医師と患者さんの治療目標の相違
医学雑誌で、炎症性腸疾患(潰瘍性大腸炎やクローン病)について書かれているものを読みました。この疾患は最近すごく増えていて、現在では1000人あたりで2-3人は罹患しているぐらいになっているそうです。なぜ増えているのかはわかっていません。
潰瘍性大腸炎やクローン病という病気は、主に腸に問題が起こり、そのために腹痛や下痢などの症状が起こります。それに対して治療をするわけですが、その時の目標が医師と患者さんとでは異なるようです。
医師は「内視鏡などで診て、腸の粘膜が正常に近くなっていること」を目標にしていることが多いようですが、それに対して患者さんの多くは「痛みや排便に伴うストレスなどの身体的苦痛の軽減、就学・就労など社会生活の達成など現実的な目標を重視する傾向にある」とのことです。
これは「ごもっとも」なことだと思います。患者さんは腸の状態が内視鏡でどのように見えようとも外からは全く見えませんし、普通に生活できればそれでいいのですから。
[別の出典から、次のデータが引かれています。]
9,10-dihydroxyoctadeca-12,15-dienoate (cpd23734): formula C18H31O4, charge -1, mass 312.0; SMILES CC/C=C\C/C=C\CC(O)C(O)CCCCCCCC(=O)[O-]; InChIKey QRHSEDZBZMZPOA-ZJSQCTGTSA-M; synonyms (12Z,15Z)-9,10-dihydroxyoctadeca-12,15-dienoate; (12Z,15Z)-9,10-dihydroxyoctadeca-12,15-dienoic acid; 9,10-DiHODE; 9,10-dihydroxyoctadeca-12,15-dienoic acid; MetaCyc CPD-13094; reaction: H2O + 9,10-epoxyoctadeca-12,15-dienoate <=> 9,10-dihydroxyoctadeca-12,15-dienoate (rxn22461)
(-)-cis-permethrin (cpd23742): formula C21H20Cl2O3, charge 0, mass 390.0; SMILES CC1(C)[C@H](C(=O)OCc2cccc(Oc3ccccc3)c2)[C@@H]1C=C(Cl)Cl; InChIKey RLLPVAHGXHCWKJ-HKUYNNGSSA-N; synonyms (1S,3S)-cis-permethrin; cis-permethrin; MetaCyc CPD-13115
p-nitrophenyl caproate (cpd23743): formula C12H15NO4, charge 0, mass 237.0; SMILES CCCCCC(=O)Oc1ccc([N+](=O)[O-])cc1; InChIKey OLRXUEYZKCCEKK-UHFFFAOYSA-N; synonyms 4-nitrophenyl caproate; 4-nitrophenyl hexanoate; p-nitrophenyl hexanoate; MetaCyc CPD-13117
6-deoxy-D-glucosone (cpd23748): formula C6H10O5, charge 0, mass 162.0; SMILES C[C@@H](O)[C@@H](O)[C@H](O)C(=O)C=O; InChIKey JMKYUOVNRCMPDL-UYFOZJQFSA-N; MetaCyc CPD-13130
3-keto-1,5-anhydro-D-fructose (cpd23749): formula C6H8O5, charge 0, mass 160.0; SMILES O=C1CO[C@H](CO)[C@@H](O)C1=O; InChIKey TWCWUQMIUSOTJY-INEUFUBQSA-N; MetaCyc CPD-13131
diiron (cpd23750): synonyms binuclear non-heme iron cluster; non-heme diiron center; non-heme diiron cluster; MetaCyc CPD-13142
4-nitrosobenzoate (cpd23751): formula C7H4NO3, charge -1, mass 151.0; SMILES O=Nc1ccc(C(=O)[O-])cc1; InChIKey CYTWMXYLKADNKE-UHFFFAOYSA-M; synonyms 4-nitrosobenzoic acid; p-nitrosobenzoate; p-nitrosobenzoic acid; MetaCyc CPD-13143
4,4'-diapolycopen-4,4'-dioic acid glycosyl diester (cpd23753): formula C30H34O4R2, charge 0; SMILES *OC(=O)/C(C)=C/C=C/C(C)=C/C=C/C(C)=C/C=C/C=C(C)/C=C/C=C(C)/C=C/C=C(\C)C(=O)O*; synonyms 4,4'-diapolycopenedioate glycosyl diester; MetaCyc CPD-13152; reaction: 4,4'-diapolycopen-4,4'-dioic acid <=> 4,4'-diapolycopen-4,4'-dioic acid glycosyl diester (rxn22720)
1,2-epoxy phytoene (cpd23754): formula C40H64O, charge 0, mass 560.0; SMILES CC(C)=CCC/C(C)=C/CC/C(C)=C/CC/C(C)=C/C=C/C=C(\C)CC/C=C(\C)CC/C=C(\C)CCC1OC1(C)C; InChIKey BCPVRLMAESAYCE-PTJVDYMASA-N; MetaCyc CPD-13153
CMP-legionaminate (cpd23764): formula C22H32N5O15P, charge -2, mass 639.0; SMILES CC(=O)N[C@@H]([C@@H]1O[C@](OP(=O)([O-])OC[C@H]2O[C@@H](n3ccc(N)nc3=O)[C@H](O)[C@@H]2O)(C(=O)[O-])C[C@H](O)[C@H]1NC(C)=O)[C@@H](C)O; InChIKey XTZJKGIMUFZFBV-QBAABWDMSA-L; synonyms CMP-N,N'-diacetyllegionaminate; CMP-N,N'-diacetyllegionaminic acid; CMP-N,N-diacetyllegionaminate; CMP-legionaminic acid; cytidine 5'-(5,7-diacetamido-3,5,7,9-tetradeoxy-D-glycero-beta-D-galacto-non-2-ulopyranosylonate monophosphate); KEGG C20419; MetaCyc CPD-13167; ChEBI 68670; reaction: CTP + 5,7-diacetamido-3,5,7,9-tetradeoxy-D-glycero-D-galacto-nonulopyranosonic acid => PPi + CMP-legionaminate (rxn22648)
(3S,5R,10S,12R,14R,15S,16S)-3,5,10,14,15-pentahydroxy-12,16-dimethylicosan-2-one (cpd23770): formula C22H44O6, charge 0, mass 404.0; SMILES CCCC[C@@H](C)[C@@H](O)[C@@H](O)C[C@@H](C)C[C@H](O)CCCC[C@@H](O)C[C@H](O)C(C)=O; InChIKey NYWGYGGFNSPMLY-GXKXQWPPSA-N; synonyms (3S,5R,10R,12S,14S,15R,16R)-3,5,10,14,15-pentahydroxy-12,16-dimethyleicosan-2-one; (3S,5R,10R,12S,14S,15R,16R)-3,5,10,14,15-pentahydroxy-12,16-dimethylicosan-2-one; MetaCyc CPD-13184; ChEBI 133941; reaction: Pyruvate + Aminopentol <=> L-Alanine + (3S,5R,10S,12R,14R,15S,16S)-3,5,10,14,15-pentahydroxy-12,16-dimethylicosan-2-one (rxn22728)
4-nitrophenyl-beta-D-cellobioside (cpd23772): formula C18H25NO13, charge 0, mass 463.0; SMILES O=[N+]([O-])c1ccc(O[C@@H]2O[C@H](CO)[C@@H](O[C@@H]3O[C@H](CO)[C@@H](O)[C@H](O)[C@H]3O)[C@H](O)[C@H]2O)cc1; InChIKey IAYJZWFYUSNIPN-KFRZSCGFSA-N; synonyms p-nitrophenyl-beta-D-cellobioside; MetaCyc CPD-13199
Avicel (cpd23773): formula C24H40O19R2, charge 0; SMILES *[C@H]1[C@H](O)[C@@H](O)[C@H](O[C@H]2[C@H](O)[C@@H](O)[C@H](O[C@H]3[C@H](O)[C@@H](O)[C@H](O[C@H]4[C@H](O)[C@@H](O)[C@H](*)O[C@@H]4CO)O[C@@H]3CO)O[C@@H]2CO)O[C@@H]1CO; MetaCyc CPD-13204
barley beta-glucan (cpd23774): MetaCyc CPD-13207
acid-swollen cellulose (cpd23775): MetaCyc CPD-13208
4-nitrophenyl-beta-D-xylopyranoside (cpd23776): formula C11H13NO7, charge 0, mass 271.0; SMILES O=[N+]([O-])c1ccc(O[C@@H]2OC[C@@H](O)[C@H](O)[C@H]2O)cc1; InChIKey MLJYKRYCCUGBBV-YTWAJWBKSA-N; synonyms p-nitrophenyl-xyloside; p-nitrophenyl-beta-D-xylopyranoside; MetaCyc CPD-13210
4-nitrophenyl-beta-D-glucopyranoside (cpd23777): formula C12H15NO8, charge 0, mass 301.0; SMILES O=[N+]([O-])c1ccc(O[C@@H]2O[C@H](CO)[C@@H](O)[C@H](O)[C@H]2O)cc1; InChIKey IFBHRQDFSNCLOZ-RMPHRYRLSA-N; synonyms 4-nitrophenyl-beta-D-glucoside; p-nitrophenyl-beta-D-glucopyranoside; p-nitrophenyl-beta-D-glucoside; pNPG; pNPbetaGlu; MetaCyc CPD-13211; reaction: H2O + 4-nitrophenyl-beta-D-glucopyranoside <=> D-Glucose + PNP (rxn47082)
4-methylumbeiliferyl-beta-D-cellobioside (cpd23778): formula C22H28O13, charge 0, mass 500.0; SMILES Cc1cc(=O)oc2cc(O[C@@H]3O[C@H](CO)[C@@H](O[C@@H]4O[C@H](CO)[C@@H](O)[C@H](O)[C@H]4O)[C@H](O)[C@H]3O)ccc12; InChIKey PRTGXBPFDYMIJH-MKQZUAMYSA-N; synonyms 4-methylumbelliferyl-beta-D-cellobioside; MUC; MetaCyc CPD-13212
4-nitrophenyl-beta-D-xylobioside (cpd23779): formula C16H21NO11, charge 0, mass 403.0; SMILES O=[N+]([O-])c1ccc(O[C@@H]2OC[C@@H](O[C@@H]3OC[C@@H](O)[C@H](O)[C@H]3O)[C@H](O)[C@H]2O)cc1; InChIKey LPCFVCUKBNKNBF-DDJMUGOQSA-N; synonyms p-nitrophenyl-beta-D-xylobioside; MetaCyc CPD-13214
1-penten-3-one (cpd23782): formula C5H8O, charge 0, mass 84.0; SMILES C=CC(=O)CC; InChIKey JLIDVCMBCGBIEY-UHFFFAOYSA-N; synonyms 1-pentene-3-one; 4-penten-3-one; C2H5COCH=CH2; FEMA 3382; ethyl vinyl ketone; ethylvinyl ketone; ethylvinylketone; pent-1-en-3-one; MetaCyc CPD-13218; ChEBI 89945; reaction: NADPH + H+ + 1-penten-3-one => NADP + 1-pentan-3-one (rxn22755)
1-pentan-3-one (cpd23783): formula C5H10O, charge 0, mass 86.0; SMILES CCC(=O)CC; InChIKey FDPIMTJIUBPUKL-UHFFFAOYSA-N; synonyms 3-pentanone; Ethyl propionyl; diethyl ketone; diethylcetone; dimethylacetone; ethyl ketone; pentan-3-one; MetaCyc CPD-13220; ChEBI 87755; reaction: NADPH + H+ + 1-penten-3-one => NADP + 1-pentan-3-one (rxn22755)
(E)-2-hexen-4-one (cpd23784): formula C6H10O, charge 0, mass 98.0; SMILES C/C=C/C(=O)CC; InChIKey FEWIGMWODIRUJM-HWKANZROSA-N; synonyms (4E)-4-hexen-3-one; (4E)-hex-4-en-3-one; (E)-2-hexene-4-one; (E)-4-hexen-3-one; (E)-hex-4-en-3-one; 4-hexen-3-one, (4E)-; trans-4-hexen-3-one; trans-4-hexene-3-one; MetaCyc CPD-13222; ChEBI 183229; reaction: NADPH + H+ + (E)-2-hexen-4-one => NADP + 3-hexanone (rxn22757)
4-nitrophenyl-chitobiose (cpd23786): formula C22H31N3O13, charge 0, mass 545.0; SMILES CC(=O)N[C@H]1[C@H](Oc2ccc([N+](=O)[O-])cc2)O[C@H](CO)[C@@H](O[C@@H]2O[C@H](CO)[C@@H](O)[C@H](O)[C@H]2NC(C)=O)[C@@H]1O; InChIKey HWBFEVWOQMUQIE-MVEDJEFUSA-N; synonyms p-nitrophenyl-chitobiose; pNP-chitobiose; MetaCyc CPD-13225
4-nitrophenyl-chitotriose (cpd23787): formula C30H44N4O18, charge 0, mass 748.0; SMILES CC(=O)N[C@H]1[C@H](Oc2ccc([N+](=O)[O-])cc2)O[C@H](CO)[C@@H](O[C@@H]2O[C@H](CO)[C@@H](O[C@@H]3O[C@H](CO)[C@@H](O)[C@H](O)[C@H]3NC(C)=O)[C@H](O)[C@H]2NC(C)=O)[C@@H]1O; InChIKey UWYYAJFSFHIFNY-WPSUWJFCSA-N; synonyms p-nitrophenyl-chitotriose; pNP-chitotriose; MetaCyc CPD-13226
4-nitrophenyl-beta-D-cellotrioside (cpd23792): formula C24H35NO18, charge 0, mass 625.0; SMILES O=[N+]([O-])c1ccc(O[C@@H]2O[C@H](CO)[C@@H](O[C@@H]3O[C@H](CO)[C@@H](O[C@@H]4O[C@H](CO)[C@@H](O)[C@H](O)[C@H]4O)[C@H](O)[C@H]3O)[C@H](O)[C@H]2O)cc1; InChIKey BETIRLUWOMCBBJ-ZENQEEDISA-N; synonyms p-nitrophenyl-beta-D-cellotrioside; MetaCyc CPD-13232
4-nitrophenyl-beta-D-cellotetraoside (cpd23793): formula C30H45NO23, charge 0, mass 787.0; SMILES O=[N+]([O-])c1ccc(O[C@@H]2O[C@H](CO)[C@@H](O[C@@H]3O[C@H](CO)[C@@H](O[C@@H]4O[C@H](CO)[C@@H](O[C@@H]5O[C@H](CO)[C@@H](O)[C@H](O)[C@H]5O)[C@H](O)[C@H]4O)[C@H](O)[C@H]3O)[C@H](O)[C@H]2O)cc1; InChIKey NPSLEEASXYBLOE-HGEVGGQQSA-N; synonyms p-nitrophenyl-beta-D-cellotetraoside; MetaCyc CPD-13233
4-nitrophenyl-beta-D-cellopentaoside (cpd23794): formula C36H55NO28, charge 0, mass 949.0; SMILES O=[N+]([O-])c1ccc(O[C@@H]2O[C@H](CO)[C@@H](O[C@@H]3O[C@H](CO)[C@@H](O[C@@H]4O[C@H](CO)[C@@H](O[C@@H]5O[C@H](CO)[C@@H](O[C@@H]6O[C@H](CO)[C@@H](O)[C@H](O)[C@H]6O)[C@H](O)[C@H]5O)[C@H](O)[C@H]4O)[C@H](O)[C@H]3O)[C@H](O)[C@H]2O)cc1; InChIKey YXGBAQKCCMQLGH-WCHBJHFZSA-N; synonyms p-nitrophenyl-beta-D-cellopentaoside; MetaCyc CPD-13234
soyasapogenol-2,3-dihydro-2,5-dihydroxy-6-methyl-4H-pyran-4-one (cpd23798): formula C36H56O6, charge 0, mass 584.0; SMILES CC1=C(O)C(=O)CC(OC2CC(C)(C)CC3C4=CCC5[C@@]6(C)CCC(O)[C@](C)(CO)C6CC[C@@]5(C)[C@]4(C)CC[C@@]23C)O1; InChIKey BYNMWRSQUIGRPW-KVMHCKHDSA-N; synonyms soyasapogenol-DDMP; MetaCyc CPD-13250
beta-homoleucine (cpd23799): formula C7H15NO2, charge 0, mass 145.0; SMILES CC(C)CC([NH3+])CC(=O)[O-]; InChIKey MLYMSIKVLAPCAK-UHFFFAOYSA-N; MetaCyc CPD-13259
4,6-CH3(COO-)C-D-Man-beta-(1->4)-GlcA-beta-(1->2)-D-Man-alpha-(1->3)-D-Glc-beta-(1->4)-D-Glc-alpha-1-diphospho-ditrans,octacis-undecaprenol (cpd23802): formula C88H138O35P2, charge -4, mass 1820.0; SMILES C/C=C(/C)CC/C=C(/C)CC/C=C(/C)CC/C=C(/C)CC/C=C(/C)CC/C=C(/C)CC/C=C(/C)CC/C=C(/C)CC/C=C(\C)CC/C=C(\C)CC/C=C(\C)COP(=O)([O-])OP(=O)([O-])O[C@H]1O[C@H](CO)[C@@H](O[C@@H]2O[C@H](CO)[C@@H](O)[C@H](O[C@H]3O[C@H](CO)[C@@H](O)[C@H](O)[C@@H]3O[C@@H]3O[C@H](C(=O)[O-])[C@@H](O[C@@H]4O[C@@H]5COC(C)(C(=O)[O-])O[C@H]5[C@H](O)[C@@H]4O)[C@H](O)[C@H]3O)[C@H]2O)[C@H](O)[C@H]1O; InChIKey UAHPPUFRFPMDJL-UDHJMYSOSA-J; synonyms pyruvoylated xanthan monomer; MetaCyc CPD-13262; reaction: Phosphoenolpyruvate + D-Man-beta-(1->4)-GlcA-beta-(1->2)-D-Man-alpha-(1->3)-D-Glc-beta-(1->4)-D-Glc-alpha-1-diphospho-ditrans,octacis-undecaprenol => Phosphate + 4,6-CH3(COO-)C-D-Man-beta-(1->4)-GlcA-beta-(1->2)-D-Man-alpha-(1->3)-D-Glc-beta-(1->4)-D-Glc-alpha-1-diphospho-ditrans,octacis-undecaprenol (rxn22778)
alpha-acoradiene (cpd23803): formula C15H24, charge 0, mass 204.0; SMILES C=C(C)[C@@H]1CC[C@@H](C)[C@]12CC=C(C)CC2; InChIKey DVBSKQAFCDJNSL-QLFBSQMISA-N; synonyms (-)-alpha-acoradiene; (1R,4S,5S)-1,8-dimethyl-4-(prop-1-en-2-yl)spiro[4.5]dec-7-ene; acoradiene; MetaCyc CPD-13268; ChEBI 172926; reaction: (2Z,6Z)-Farnesyl diphosphate => PPi + alpha-acoradiene (rxn56540)
4-epi-alpha-acoradiene (cpd23804): formula C15H24, charge 0, mass 204.0; SMILES C=C(C)[C@H]1CC[C@@H](C)[C@]12CC=C(C)CC2; InChIKey DVBSKQAFCDJNSL-RBSFLKMASA-N; MetaCyc CPD-13269
epi-alpha-bisabolol (cpd23805): formula C15H26O, charge 0, mass 222.0; SMILES CC(C)=CCCC(C)(O)[C@H]1CC=C(C)CC1; InChIKey RGZSQWQPBWRIAQ-GJZGRUSLSA-N; synonyms (+)-epi-alpha-Bisabolol; (+)-epi-alpha-bisabolol; (2S)-6-Methyl-2-[(1R)-4-methylcyclohex-3-en-1-yl]hept-5-en-2-ol; (2S)-6-methyl-2-[(1R)-4-methylcyclohex-3-en-1-yl]hept-5-en-2-ol; KEGG C20479; MetaCyc CPD-13270; ChEBI 68658; reaction: H2O + Farnesyldiphosphate => PPi + epi-alpha-bisabolol (rxn40120)
(-)-4-epieremophilene (cpd23806): formula C15H24, charge 0, mass 204.0; SMILES C=C(C)[C@@H]1CCC2=CCC[C@@H](C)[C@@]2(C)C1; InChIKey QEBNYNLSCGVZOH-UMVBOHGHSA-N; synonyms (3R,4aR,5R)-4a,5-dimethyl-3-(prop-1-en-2-yl)-1,2,3,4,4a,5,6,7-octahydronaphthalene; 4-epi-eremophilene; MetaCyc CPD-13271; ChEBI 142083; reaction: O2 + (-)-4-epieremophilene + reduced [NADPH--hemoprotein reductase] <=> H2O + H+ + 4-epi-eremophilene-2beta-ol + oxidized [NADPH--hemoprotein reductase] (rxn54338)
D:C-friedoolean-8-en-3beta-ol-29-oic acid (cpd23807): formula C30H47O3, charge -1, mass 456.0; SMILES CC1(C)[C@@H](O)CC[C@]2(C)C3=C(CC[C@@H]12)[C@@]1(C)CC[C@@]2(C)CC[C@](C)(C(=O)[O-])C[C@H]2[C@]1(C)CC3; InChIKey BHVJSLPLFOAMEV-UHIFYLTQSA-M; synonyms bryonolate; bryonolic acid; MetaCyc CPD-13275
tirucalla-7,24-diene-3beta-ol (cpd23808): formula C30H50O, charge 0, mass 426.0; SMILES CC(C)=CCC[C@H](C)C1CC[C@]2(C)C3=CC[C@H]4C(C)(C)[C@@H](O)CC[C@]4(C)C3CC[C@@]12C; InChIKey DICCPNLDOZNSML-ZVSNHUJDSA-N; MetaCyc CPD-13276; reaction: Squalene 2,3-oxide => tirucalla-7,24-diene-3beta-ol (rxn22780)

これはほかの病気にも言えることだと考えます。「検査値が正常範囲に入ったからいいでしょう」「血圧が下がったからいいでしょう」ではダメです。たとえ「検査値や血圧」が正常域になったとしても、その方が気持ちよく生活できていなければ道半ばです。「病気、病態」の治療の目標は、その方が「普通に生活していただけるようになる」さらに「普通の生活ができるだけ長く続けれれる」ことだと考えます。
「患者さんに寄り添う医療」「患者さんが満足される医療」をできるだけ実践したいと思います。